## WHAT YOU HAVE TO DO
Where the records below show a line containing "2) 2-Hydroxymuconate semialdehyde", start copying; end with the line containing "3) 2-Hydroxymuconate <=>", and copy it too.

Stored items from a collection:
__________
A KEGG organism pathway
Organism: Azoarcus olearius DQS-4 (Prokaryotes > Bacteria > Betaproteobacteria > Azoarcus)

Reaction sequence 1
1) Catechol => 2-Hydroxymuconate semialdehyde. Catechol + Oxygen <=> 2-Hydroxymuconate semialdehyde (R00816, EC 1.13.11.2). Catalysed by catechol 2,3-dioxygenase: dqs_1994, dqs_2011, dqs_2582.
2) 2-Hydroxymuconate semialdehyde => 2-Hydroxymuconate. 2-Hydroxymuconate semialdehyde + NAD+ + H2O <=> 2-Hydroxymuconate + NADH + H+ (R02762, EC 1.2.1.85). Catalysed by aminomuconate-semialdehyde/2-hydroxymuconate-6-semialdehyde dehydrogenase: dqs_2005, dqs_2579.
3) 2-Hydroxymuconate <=> gamma-Oxalocrotonate (R03966, EC 5.3.2.6). Catalysed by 4-oxalocrotonate tautomerase: dqs_0140, dqs_2008, dqs_2573.
4) gamma-Oxalocrotonate => 2-Hydroxy-2,4-pentadienoate. gamma-Oxalocrotonate <=> 2-Hydroxy-2,4-pentadienoate + CO2 (R02602, EC 4.1.1.77). Catalysed by 2-oxo-3-hexenedioate decarboxylase: dqs_2007, dqs_2574.
- Alternative to steps 2-4: 2-Hydroxymuconate semialdehyde => 2-Hydroxy-2,4-pentadienoate. 2-Hydroxy-2,4-pentadienoate + Formate <=> 2-Hydroxymuconate semialdehyde + H2O (R02604, EC 3.7.1.9). Catalysed by 2-hydroxymuconate-semialdehyde hydrolase: dqs_2123.
5) 2-Hydroxy-2,4-pentadienoate => 4-Hydroxy-2-oxopentanoate. 2-Hydroxy-2,4-pentadienoate + H2O <=> 4-Hydroxy-2-oxopentanoate (R02601, EC 4.2.1.80). Catalysed by 2-keto-4-pentenoate hydratase: dqs_2129; 2-oxopent-4-enoate/cis-2-oxohex-4-enoate hydratase: dqs_2006, dqs_2578.
6) 4-Hydroxy-2-oxopentanoate => Pyruvate + Acetaldehyde. Acetaldehyde + Pyruvate <=> 4-Hydroxy-2-oxopentanoate (R00750, EC 4.1.3.39). Catalysed by 4-hydroxy-2-oxovalerate/4-hydroxy-2-oxohexanoate aldolase: dqs_2010, dqs_2127, dqs_2575.
7) Acetaldehyde <=> Acetyl-CoA. Acetaldehyde + CoA + NAD+ <=> Acetyl-CoA + NADH + H+ (R00228, EC 1.2.1.10). Catalysed by acetaldehyde/propanal dehydrogenase: dqs_2009, dqs_2128, dqs_2576.
8) New starting compound: 4-Methylcatechol => 2-Hydroxy-5-methyl-cis,cis-muconic semialdehyde. 4-Methylcatechol + Oxygen <=> 2-Hydroxy-5-methyl-cis,cis-muconic semialdehyde (R05295, EC 1.13.11.2). Catalysed by catechol 2,3-dioxygenase: dqs_1994, dqs_2011, dqs_2582.
9) 2-Hydroxy-5-methyl-cis,cis-muconic semialdehyde => 2-Hydroxy-5-methyl-cis,cis-muconate. 2-Hydroxy-5-methyl-cis,cis-muconic semialdehyde + NAD+ + H2O <=> 2-Hydroxy-5-methyl-cis,cis-muconate + NADH + H+ (R05353, EC 1.2.1.85). Catalysed by aminomuconate-semialdehyde/2-hydroxymuconate-6-semialdehyde dehydrogenase: dqs_2005, dqs_2579.
10) 2-Hydroxy-5-methyl-cis,cis-muconate <=> 2-Oxo-5-methyl-cis-muconate (R05389, EC 5.3.2.6). Catalysed by 4-oxalocrotonate tautomerase: dqs_0140, dqs_2008, dqs_2573.
11) 2-Oxo-5-methyl-cis-muconate => 2-Hydroxy-cis-hex-2,4-dienoate. 2-Oxo-5-methyl-cis-muconate <=> 2-Hydroxy-cis-hex-2,4-dienoate + CO2 (R05374, EC 4.1.1.77). Catalysed by 2-oxo-3-hexenedioate decarboxylase: dqs_2007, dqs_2574.
- Alternative to steps 9-11: 2-Hydroxy-5-methyl-cis,cis-muconic semialdehyde => 2-Hydroxy-cis-hex-2,4-dienoate. 2-Hydroxy-5-methyl-cis,cis-muconic semialdehyde + H2O <=> Formate + 2-Hydroxy-cis-hex-2,4-dienoate (R05865, EC 3.7.1.9). Catalysed by 2-hydroxymuconate-semialdehyde hydrolase: dqs_2123.
12) 2-Hydroxy-cis-hex-2,4-dienoate => 4-Hydroxy-2-oxohexanoic acid. 2-Hydroxy-cis-hex-2,4-dienoate + H2O <=> 4-Hydroxy-2-oxohexanoic acid (R05864, EC 4.2.1.132). Catalysed by 2-oxopent-4-enoate/cis-2-oxohex-4-enoate hydratase: dqs_2006, dqs_2578.
13) 4-Hydroxy-2-oxohexanoic acid => Pyruvate + Propanal. Propanal + Pyruvate <=> 4-Hydroxy-2-oxohexanoic acid (R05298, EC 4.1.3.43). Catalysed by 4-hydroxy-2-oxovalerate/4-hydroxy-2-oxohexanoate aldolase: dqs_2010, dqs_2127, dqs_2575.
14) Propanal => Propanoyl-CoA. Propanal + NAD+ + CoA <=> Propanoyl-CoA + NADH + H+ (R09097, EC 1.2.1.87). Catalysed by acetaldehyde/propanal dehydrogenase: dqs_2009, dqs_2128, dqs_2576.

Reaction sequence 2
1) Benzene => Phenol. Benzene + Oxygen + NADH + H+ <=> Phenol + NAD+ + H2O (R10042, EC 1.14.13.244). Catalysed by phenol/toluene 2-monooxygenase (NADH) P3/A3: dqs_1998, dqs_2585; phenol/toluene 2-monooxygenase (NADH) P1/A1: dqs_1996, dqs_2587; phenol/toluene 2-monooxygenase (NADH) P2/A2: dqs_1997, dqs_2586; phenol/toluene 2-monooxygenase (NADH) P4/A4: dqs_1999, dqs_2584; phenol/toluene 2-monooxygenase (NADH) P5/A5: dqs_2000, dqs_2583; phenol/toluene 2-monooxygenase (NADH) P0/A0: dqs_1995, dqs_2588.
2) Phenol => Catechol. Phenol + Oxygen + NADH + H+ <=> Catechol + NAD+ + H2O (R10043, EC 1.14.13.244). Catalysed by phenol/toluene 2-monooxygenase (NADH) P3/A3: dqs_1998, dqs_2585; phenol/toluene 2-monooxygenase (NADH) P1/A1: dqs_1996, dqs_2587; phenol/toluene 2-monooxygenase (NADH) P2/A2: dqs_1997, dqs_2586; phenol/toluene 2-monooxygenase (NADH) P4/A4: dqs_1999, dqs_2584; phenol/toluene 2-monooxygenase (NADH) P5/A5: dqs_2000, dqs_2583; phenol/toluene 2-monooxygenase (NADH) P0/A0: dqs_1995, dqs_2588.

Further reactions
- Cyclohexane-1-carboxylate => trans-4-Hydroxycyclohexanecarboxylate. Cyclohexane-1-carboxylate + 2 Reduced ferredoxin + Oxygen + 2 H+ <=> trans-4-Hydroxycyclohexanecarboxylate + 2 Oxidized ferredoxin + H2O (R13327, EC 1.14.15.40). Catalysed by 3-phenylpropionate/trans-cinnamate dioxygenase ferredoxin reductase component: dqs_2686; ferredoxin, 2Fe-2S: dqs_2166, dqs_2685.
- 3-Oxoadipyl-CoA => Succinyl-CoA + Acetyl-CoA. Succinyl-CoA + Acetyl-CoA <=> CoA + 3-Oxoadipyl-CoA (R00829, EC 2.3.1.16, 2.3.1.174). Catalysed by acetyl-CoA acyltransferase: dqs_0480; 3-oxoadipyl-CoA thiolase: dqs_0323, dqs_3193.
- 2-Carboxy-2,5-dihydro-5-oxofuran-2-acetate <=> 2-Oxo-2,3-dihydrofuran-5-acetate. 2-Carboxy-2,5-dihydro-5-oxofuran-2-acetate <=> 2-Oxo-2,3-dihydrofuran-5-acetate + CO2 (R03470, EC 4.1.1.44). Catalysed by 4-carboxymuconolactone decarboxylase: dqs_4101.
- 3,4-Dihydroxybenzoate => 4-Carboxy-2-hydroxymuconate semialdehyde. 3,4-Dihydroxybenzoate + Oxygen <=> 4-Carboxy-2-hydroxymuconate semialdehyde (R01632, EC 1.13.11.8). Catalysed by protocatechuate 4,5-dioxygenase, alpha chain: dqs_2680, dqs_2695; protocatechuate 4,5-dioxygenase, beta chain: dqs_2679, dqs_2694.
- Parapyruvate => Pyruvate. Parapyruvate <=> 2 Pyruvate (R00008, EC 4.1.3.17). Catalysed by 4-hydroxy-4-methyl-2-oxoglutarate aldolase: dqs_2698.
- 4-Hydroxybenzoate <=> 3,4-Dihydroxybenzoate. 4-Hydroxybenzoate + Oxygen + NADPH + H+ <=> 3,4-Dihydroxybenzoate + NADP+ + H2O (R01298, EC 1.14.13.2). Catalysed by p-hydroxybenzoate 3-monooxygenase: dqs_2592.
- 4-Hydroxybenzoyl-CoA => 4-Hydroxybenzoate. 4-Hydroxybenzoyl-CoA + H2O <=> 4-Hydroxybenzoate + CoA (R01301, EC 3.1.2.23). Catalysed by 4-hydroxybenzoyl-CoA thioesterase: dqs_2084, dqs_2648, dqs_3178.
- Benzoyl-CoA => 2,3-Epoxy-2,3-dihydrobenzoyl-CoA. Benzoyl-CoA + NADPH + H+ + Oxygen <=> 2,3-Epoxy-2,3-dihydrobenzoyl-CoA + NADP+ + H2O (R09555, EC 1.14.13.208). Catalysed by benzoyl-CoA 2,3-epoxidase subunit A: dqs_3192; benzoyl-CoA 2,3-epoxidase subunit B: dqs_3191.
- 2,3-Epoxy-2,3-dihydrobenzoyl-CoA => 3,4-Didehydroadipyl-CoA semialdehyde. 2,3-Epoxy-2,3-dihydrobenzoyl-CoA + 2 H2O <=> 3,4-Didehydroadipyl-CoA semialdehyde + Formate (R09556, EC 4.1.2.44). Catalysed by benzoyl-CoA-dihydrodiol lyase: dqs_3190.
- 3,4-Didehydroadipyl-CoA semialdehyde => 3,4-Didehydroadipyl-CoA. 3,4-Didehydroadipyl-CoA semialdehyde + NADP+ + H2O <=> 3,4-Didehydroadipyl-CoA + NADPH + H+ (R09554, EC 1.2.1.77). Catalysed by 3,4-dehydroadipyl-CoA semialdehyde dehydrogenase: dqs_3188.
- 3-Hydroxypimeloyl-CoA => 3-Oxopimeloyl-CoA. 3-Hydroxypimeloyl-CoA + NAD+ <=> 3-Oxopimeloyl-CoA + NADH + H+ (R05305, EC 1.1.1.35). Catalysed by 3-hydroxyacyl-CoA dehydrogenase / enoyl-CoA hydratase / 3-hydroxybutyryl-CoA epimerase: dqs_0476; 3-hydroxyacyl-CoA dehydrogenase: dqs_0479.
- 3-Oxopimeloyl-CoA => Glutaryl-CoA. 3-Oxopimeloyl-CoA + CoA <=> Glutaryl-CoA + Acetyl-CoA (R05586, EC 2.3.1.16). Catalysed by acetyl-CoA acyltransferase: dqs_0480.
- Glutaryl-CoA => Crotonoyl-CoA. Glutaryl-CoA + Electron-transferring flavoprotein <=> Crotonoyl-CoA + Reduced electron-transferring flavoprotein + CO2 (R02488, EC 1.3.8.6). Catalysed by glutaryl-CoA dehydrogenase: dqs_2079, dqs_2085.
- Crotonoyl-CoA => (S)-3-Hydroxybutanoyl-CoA. (S)-3-Hydroxybutanoyl-CoA <=> Crotonoyl-CoA + H2O (R03026, EC 4.2.1.17). Catalysed by enoyl-CoA hydratase: dqs_0860, dqs_2082; 3-hydroxyacyl-CoA dehydrogenase / enoyl-CoA hydratase / 3-hydroxybutyryl-CoA epimerase: dqs_0476.
- (S)-3-Hydroxybutanoyl-CoA => Acetoacetyl-CoA. (S)-3-Hydroxybutanoyl-CoA + NADP+ <=> Acetoacetyl-CoA + NADPH + H+ (R01976, EC 1.1.1.157). Catalysed by 3-hydroxybutyryl-CoA dehydrogenase: dqs_0314, dqs_1136, dqs_3174.
- Acetoacetyl-CoA => Acetyl-CoA. 2 Acetyl-CoA <=> CoA + Acetoacetyl-CoA (R00238, EC 2.3.1.16, 2.3.1.9). Catalysed by acetyl-CoA C-acetyltransferase: dqs_0404, dqs_0475, dqs_2305, dqs_2650; acetyl-CoA acyltransferase: dqs_0480.
- Benzoate => Benzoyl-CoA. ATP + Benzoate + CoA <=> AMP + Diphosphate + Benzoyl-CoA (R01422, EC 6.2.1.25). Catalysed by benzoate-CoA ligase: dqs_3186.
- 3-Hydroxybenzoate => 2,5-Dihydroxybenzoate. 3-Hydroxybenzoate + Oxygen + NADH + H+ <=> 2,5-Dihydroxybenzoate + NAD+ + H2O (R02589, EC 1.14.13.24). Catalysed by 3-hydroxybenzoate 6-monooxygenase: dqs_2566.
- 2-Hydroxy-2-hydropyrone-4,6-dicarboxylate => 2-Pyrone-4,6-dicarboxylate. 2-Hydroxy-2-hydropyrone-4,6-dicarboxylate + NAD+ <=> 2-Pyrone-4,6-dicarboxylate + NADH + H+ (R04278, EC 1.1.1.312). Catalysed by 2-hydroxy-4-carboxymuconate semialdehyde hemiacetal dehydrogenase: dqs_2693.
- 2-Pyrone-4,6-dicarboxylate => (1E)-4-Oxobut-1-ene-1,2,4-tricarboxylate. 2-Pyrone-4,6-dicarboxylate + H2O <=> (1E)-4-Oxobut-1-ene-1,2,4-tricarboxylate (R04277, EC 3.1.1.57). Catalysed by 2-pyrone-4,6-dicarboxylate lactonase: dqs_2696.
- (1E)-4-Oxobut-1-ene-1,2,4-tricarboxylate => 4-Carboxy-4-hydroxy-2-oxoadipate. 4-Carboxy-4-hydroxy-2-oxoadipate <=> (1E)-4-Oxobut-1-ene-1,2,4-tricarboxylate + H2O (R04478, EC 4.2.1.83). Catalysed by 4-oxalmesaconate hydratase: dqs_2699.
- 4-Carboxy-4-hydroxy-2-oxoadipate <=> Oxaloacetate + Pyruvate (R00350, EC 4.1.3.17). Catalysed by 4-hydroxy-4-methyl-2-oxoglutarate aldolase: dqs_2698.
- (1E)-4-Oxobut-1-ene-1,2,4-tricarboxylate <=> (1E,3E)-4-Hydroxybuta-1,3-diene-1,2,4-tricarboxylate (R07839, EC 5.3.2.8). Catalysed by 4-oxalomesaconate tautomerase: dqs_2701.
- 2-Hydroxy-2-hydropyrone-4,6-dicarboxylate => 2-Pyrone-4,6-dicarboxylate. 2-Hydroxy-2-hydropyrone-4,6-dicarboxylate + NADP+ <=> 2-Pyrone-4,6-dicarboxylate + NADPH + H+ (R04279, EC 1.1.1.312). Catalysed by 2-hydroxy-4-carboxymuconate semialdehyde hemiacetal dehydrogenase: dqs_2693.
- 3-Sulfocatechol => 2-Hydroxymuconate. 3-Sulfocatechol + Oxygen + H2O <=> 2-Hydroxymuconate + Sulfite (R07795, EC 1.13.11.2). Catalysed by catechol 2,3-dioxygenase: dqs_1994, dqs_2011, dqs_2582.
- Benzoate => (1R,6S)-1,6-Dihydroxycyclohexa-2,4-diene-1-carboxylate. Benzoate + NADH + H+ + Oxygen <=> (1R,6S)-1,6-Dihydroxycyclohexa-2,4-diene-1-carboxylate + NAD+ (R05621, EC 1.14.12.10). Catalysed by benzoate/toluate 1,2-dioxygenase reductase component: dqs_2115.
- Benzoate => (1R,6S)-1,6-Dihydroxycyclohexa-2,4-diene-1-carboxylate. Benzoate + NADPH + H+ + Oxygen <=> (1R,6S)-1,6-Dihydroxycyclohexa-2,4-diene-1-carboxylate + NADP+ (R05622, EC 1.14.12.10). Catalysed by benzoate/toluate 1,2-dioxygenase reductase component: dqs_2115.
__________
## WRITTEN ANSWER
2) 2-Hydroxymuconate semialdehyde => 2-Hydroxymuconate. 2-Hydroxymuconate semialdehyde + NAD+ + H2O <=> 2-Hydroxymuconate + NADH + H+ (R02762, EC 1.2.1.85). Catalysed by aminomuconate-semialdehyde/2-hydroxymuconate-6-semialdehyde dehydrogenase: dqs_2005, dqs_2579.
3) 2-Hydroxymuconate <=> gamma-Oxalocrotonate (R03966, EC 5.3.2.6). Catalysed by 4-oxalocrotonate tautomerase: dqs_0140, dqs_2008, dqs_2573.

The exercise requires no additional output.